===== Exercise data =====

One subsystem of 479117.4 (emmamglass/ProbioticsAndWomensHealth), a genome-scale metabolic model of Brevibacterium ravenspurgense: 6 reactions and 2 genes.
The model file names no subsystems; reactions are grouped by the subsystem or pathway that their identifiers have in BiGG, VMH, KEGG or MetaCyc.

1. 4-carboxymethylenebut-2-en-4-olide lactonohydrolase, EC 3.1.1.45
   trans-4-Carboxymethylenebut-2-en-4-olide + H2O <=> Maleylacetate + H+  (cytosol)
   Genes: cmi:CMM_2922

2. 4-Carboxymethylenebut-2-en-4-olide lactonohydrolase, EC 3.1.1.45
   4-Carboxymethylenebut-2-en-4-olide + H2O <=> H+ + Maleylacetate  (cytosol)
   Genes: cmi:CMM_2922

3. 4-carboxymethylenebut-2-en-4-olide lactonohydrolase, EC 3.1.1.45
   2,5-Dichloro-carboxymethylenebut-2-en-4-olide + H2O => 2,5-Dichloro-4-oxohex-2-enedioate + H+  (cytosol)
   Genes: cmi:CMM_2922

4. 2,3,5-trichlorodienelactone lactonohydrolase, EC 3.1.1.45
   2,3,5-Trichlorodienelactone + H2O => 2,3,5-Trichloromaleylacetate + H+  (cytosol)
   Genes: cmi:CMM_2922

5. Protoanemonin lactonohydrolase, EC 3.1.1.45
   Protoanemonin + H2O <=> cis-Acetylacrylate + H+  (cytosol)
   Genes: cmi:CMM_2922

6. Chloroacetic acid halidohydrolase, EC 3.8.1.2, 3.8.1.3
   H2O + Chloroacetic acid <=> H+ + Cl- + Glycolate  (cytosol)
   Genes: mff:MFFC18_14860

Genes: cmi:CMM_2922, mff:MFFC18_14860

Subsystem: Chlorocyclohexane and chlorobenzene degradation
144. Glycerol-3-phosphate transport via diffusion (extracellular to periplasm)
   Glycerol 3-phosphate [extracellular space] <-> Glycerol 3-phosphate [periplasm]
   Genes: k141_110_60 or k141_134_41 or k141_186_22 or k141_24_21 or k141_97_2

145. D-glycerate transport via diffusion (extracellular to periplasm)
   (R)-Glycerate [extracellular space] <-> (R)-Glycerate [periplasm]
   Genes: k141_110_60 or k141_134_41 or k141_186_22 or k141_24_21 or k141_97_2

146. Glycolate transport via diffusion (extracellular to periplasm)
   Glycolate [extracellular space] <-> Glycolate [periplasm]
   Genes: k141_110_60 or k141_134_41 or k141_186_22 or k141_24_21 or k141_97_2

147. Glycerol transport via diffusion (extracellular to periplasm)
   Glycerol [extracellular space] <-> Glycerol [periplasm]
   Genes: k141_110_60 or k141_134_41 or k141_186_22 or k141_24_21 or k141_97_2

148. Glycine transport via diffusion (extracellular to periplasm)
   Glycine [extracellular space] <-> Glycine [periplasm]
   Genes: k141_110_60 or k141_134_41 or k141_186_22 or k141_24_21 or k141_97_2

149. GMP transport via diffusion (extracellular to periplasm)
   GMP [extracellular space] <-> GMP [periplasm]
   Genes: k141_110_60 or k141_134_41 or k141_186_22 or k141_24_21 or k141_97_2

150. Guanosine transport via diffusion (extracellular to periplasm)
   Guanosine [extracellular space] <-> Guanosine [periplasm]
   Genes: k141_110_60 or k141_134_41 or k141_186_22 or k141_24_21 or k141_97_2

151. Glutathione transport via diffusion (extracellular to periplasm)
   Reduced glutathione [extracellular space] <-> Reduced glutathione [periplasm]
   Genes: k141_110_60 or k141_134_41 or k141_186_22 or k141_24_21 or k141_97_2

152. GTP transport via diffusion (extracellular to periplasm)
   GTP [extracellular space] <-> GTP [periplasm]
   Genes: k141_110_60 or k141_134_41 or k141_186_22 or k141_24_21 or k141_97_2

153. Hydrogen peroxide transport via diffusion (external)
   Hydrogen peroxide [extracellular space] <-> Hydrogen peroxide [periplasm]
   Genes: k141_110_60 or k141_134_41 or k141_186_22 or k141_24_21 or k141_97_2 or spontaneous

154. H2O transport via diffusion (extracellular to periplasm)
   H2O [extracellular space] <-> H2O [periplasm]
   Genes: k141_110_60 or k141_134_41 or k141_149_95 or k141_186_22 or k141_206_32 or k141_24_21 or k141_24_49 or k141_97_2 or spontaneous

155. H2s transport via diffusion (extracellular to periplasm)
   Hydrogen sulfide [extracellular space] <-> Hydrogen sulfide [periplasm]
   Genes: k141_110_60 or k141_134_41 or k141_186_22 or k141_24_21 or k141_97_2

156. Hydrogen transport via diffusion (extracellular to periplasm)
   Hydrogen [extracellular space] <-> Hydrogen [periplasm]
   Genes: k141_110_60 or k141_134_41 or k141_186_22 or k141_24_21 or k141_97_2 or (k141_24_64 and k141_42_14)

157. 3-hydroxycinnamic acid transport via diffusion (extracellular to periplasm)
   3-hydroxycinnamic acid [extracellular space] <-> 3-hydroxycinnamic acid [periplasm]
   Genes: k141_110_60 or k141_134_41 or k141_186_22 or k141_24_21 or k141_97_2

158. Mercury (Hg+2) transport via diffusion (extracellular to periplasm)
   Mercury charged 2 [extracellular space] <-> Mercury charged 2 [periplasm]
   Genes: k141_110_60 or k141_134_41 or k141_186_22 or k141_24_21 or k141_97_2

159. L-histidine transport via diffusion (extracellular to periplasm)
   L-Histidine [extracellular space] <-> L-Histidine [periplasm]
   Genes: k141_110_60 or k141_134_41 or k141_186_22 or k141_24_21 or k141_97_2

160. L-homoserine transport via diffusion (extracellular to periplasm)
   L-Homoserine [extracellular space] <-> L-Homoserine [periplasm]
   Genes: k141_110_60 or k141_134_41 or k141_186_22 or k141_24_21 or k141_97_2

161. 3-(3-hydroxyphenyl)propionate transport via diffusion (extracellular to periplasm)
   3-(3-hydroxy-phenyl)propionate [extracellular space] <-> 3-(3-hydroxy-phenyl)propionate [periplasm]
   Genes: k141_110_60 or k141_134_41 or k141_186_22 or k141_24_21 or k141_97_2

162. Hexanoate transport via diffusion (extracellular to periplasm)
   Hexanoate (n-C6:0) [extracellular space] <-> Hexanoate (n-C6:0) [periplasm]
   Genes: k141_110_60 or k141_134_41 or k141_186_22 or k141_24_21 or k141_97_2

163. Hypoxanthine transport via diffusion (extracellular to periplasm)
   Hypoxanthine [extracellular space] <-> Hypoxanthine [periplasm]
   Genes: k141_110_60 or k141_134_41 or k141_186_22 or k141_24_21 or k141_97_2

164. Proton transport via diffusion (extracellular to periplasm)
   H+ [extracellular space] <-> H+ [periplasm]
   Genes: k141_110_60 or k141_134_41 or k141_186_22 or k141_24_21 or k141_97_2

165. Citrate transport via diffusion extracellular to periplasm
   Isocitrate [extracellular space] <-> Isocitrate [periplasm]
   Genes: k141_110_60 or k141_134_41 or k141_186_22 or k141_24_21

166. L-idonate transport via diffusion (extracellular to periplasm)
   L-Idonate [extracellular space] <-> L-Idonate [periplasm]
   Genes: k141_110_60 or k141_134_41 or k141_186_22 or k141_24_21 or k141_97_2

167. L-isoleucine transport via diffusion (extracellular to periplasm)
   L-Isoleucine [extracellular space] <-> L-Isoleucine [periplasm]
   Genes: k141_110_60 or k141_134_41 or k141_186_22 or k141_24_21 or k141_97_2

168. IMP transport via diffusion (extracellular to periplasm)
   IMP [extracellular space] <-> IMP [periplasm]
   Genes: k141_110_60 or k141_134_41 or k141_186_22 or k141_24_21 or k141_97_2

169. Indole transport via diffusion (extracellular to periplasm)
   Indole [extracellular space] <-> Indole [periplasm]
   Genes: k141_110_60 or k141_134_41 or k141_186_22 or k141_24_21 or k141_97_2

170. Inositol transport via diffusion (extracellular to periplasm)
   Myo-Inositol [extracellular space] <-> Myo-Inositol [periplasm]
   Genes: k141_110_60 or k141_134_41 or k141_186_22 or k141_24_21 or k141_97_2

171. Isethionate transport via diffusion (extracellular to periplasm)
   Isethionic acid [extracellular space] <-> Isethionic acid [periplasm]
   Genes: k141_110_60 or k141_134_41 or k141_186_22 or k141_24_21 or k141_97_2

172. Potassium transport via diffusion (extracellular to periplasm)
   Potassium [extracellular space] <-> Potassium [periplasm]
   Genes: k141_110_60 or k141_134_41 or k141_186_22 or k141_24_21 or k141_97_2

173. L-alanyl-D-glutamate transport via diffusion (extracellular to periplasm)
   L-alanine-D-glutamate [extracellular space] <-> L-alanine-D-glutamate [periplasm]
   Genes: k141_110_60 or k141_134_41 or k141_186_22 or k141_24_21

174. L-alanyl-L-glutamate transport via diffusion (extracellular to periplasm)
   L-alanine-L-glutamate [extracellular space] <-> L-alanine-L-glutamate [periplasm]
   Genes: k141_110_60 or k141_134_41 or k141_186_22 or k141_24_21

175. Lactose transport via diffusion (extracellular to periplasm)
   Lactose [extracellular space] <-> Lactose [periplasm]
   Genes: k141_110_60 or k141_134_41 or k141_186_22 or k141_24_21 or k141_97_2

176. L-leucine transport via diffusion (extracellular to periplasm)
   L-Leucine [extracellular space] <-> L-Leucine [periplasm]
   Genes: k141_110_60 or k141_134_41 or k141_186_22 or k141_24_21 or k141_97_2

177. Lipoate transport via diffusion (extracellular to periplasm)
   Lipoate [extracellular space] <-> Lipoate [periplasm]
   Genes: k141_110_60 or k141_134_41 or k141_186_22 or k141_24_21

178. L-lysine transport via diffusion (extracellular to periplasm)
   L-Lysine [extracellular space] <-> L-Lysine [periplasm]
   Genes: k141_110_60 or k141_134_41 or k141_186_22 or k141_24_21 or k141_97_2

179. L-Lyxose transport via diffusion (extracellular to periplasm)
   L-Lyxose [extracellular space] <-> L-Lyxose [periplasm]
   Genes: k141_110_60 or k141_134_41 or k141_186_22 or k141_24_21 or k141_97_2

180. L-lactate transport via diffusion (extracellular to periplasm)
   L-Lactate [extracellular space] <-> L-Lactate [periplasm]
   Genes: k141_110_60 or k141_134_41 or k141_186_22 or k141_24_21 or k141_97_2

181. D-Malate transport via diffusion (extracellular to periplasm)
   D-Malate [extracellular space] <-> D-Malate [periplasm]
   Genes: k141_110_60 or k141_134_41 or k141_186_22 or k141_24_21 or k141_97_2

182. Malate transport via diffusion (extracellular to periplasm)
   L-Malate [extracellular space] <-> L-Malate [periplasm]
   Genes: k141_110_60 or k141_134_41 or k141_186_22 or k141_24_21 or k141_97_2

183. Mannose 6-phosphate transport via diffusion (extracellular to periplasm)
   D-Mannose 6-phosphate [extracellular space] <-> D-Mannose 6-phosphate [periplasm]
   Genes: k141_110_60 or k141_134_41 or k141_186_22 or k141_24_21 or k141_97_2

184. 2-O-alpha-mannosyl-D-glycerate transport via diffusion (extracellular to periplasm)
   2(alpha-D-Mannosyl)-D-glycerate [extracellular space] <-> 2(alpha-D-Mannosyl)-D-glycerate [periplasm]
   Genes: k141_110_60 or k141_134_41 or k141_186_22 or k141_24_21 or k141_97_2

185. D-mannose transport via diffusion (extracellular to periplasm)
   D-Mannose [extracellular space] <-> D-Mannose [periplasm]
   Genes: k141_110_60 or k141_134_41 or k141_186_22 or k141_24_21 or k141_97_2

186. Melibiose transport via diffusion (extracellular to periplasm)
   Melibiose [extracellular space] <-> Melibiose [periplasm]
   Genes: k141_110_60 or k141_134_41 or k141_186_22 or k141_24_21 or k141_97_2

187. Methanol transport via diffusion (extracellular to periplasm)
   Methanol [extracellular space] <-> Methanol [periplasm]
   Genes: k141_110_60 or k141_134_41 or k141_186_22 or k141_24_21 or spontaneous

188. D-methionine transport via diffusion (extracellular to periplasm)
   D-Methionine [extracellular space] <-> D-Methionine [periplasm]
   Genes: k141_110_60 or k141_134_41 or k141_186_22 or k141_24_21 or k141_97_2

=====

Activity >> Above this instruction are the records; retype exactly the lines from the one containing "L-Histidine [extracellular space]" up to and including the one containing "3-(3-hydroxy-phenyl)propionate [extracellular space]".

Completed exercise >>
   L-Histidine [extracellular space] <-> L-Histidine [periplasm]
   Genes: k141_110_60 or k141_134_41 or k141_186_22 or k141_24_21 or k141_97_2

160. L-homoserine transport via diffusion (extracellular to periplasm)
   L-Homoserine [extracellular space] <-> L-Homoserine [periplasm]
   Genes: k141_110_60 or k141_134_41 or k141_186_22 or k141_24_21 or k141_97_2

161. 3-(3-hydroxyphenyl)propionate transport via diffusion (extracellular to periplasm)
   3-(3-hydroxy-phenyl)propionate [extracellular space] <-> 3-(3-hydroxy-phenyl)propionate [periplasm]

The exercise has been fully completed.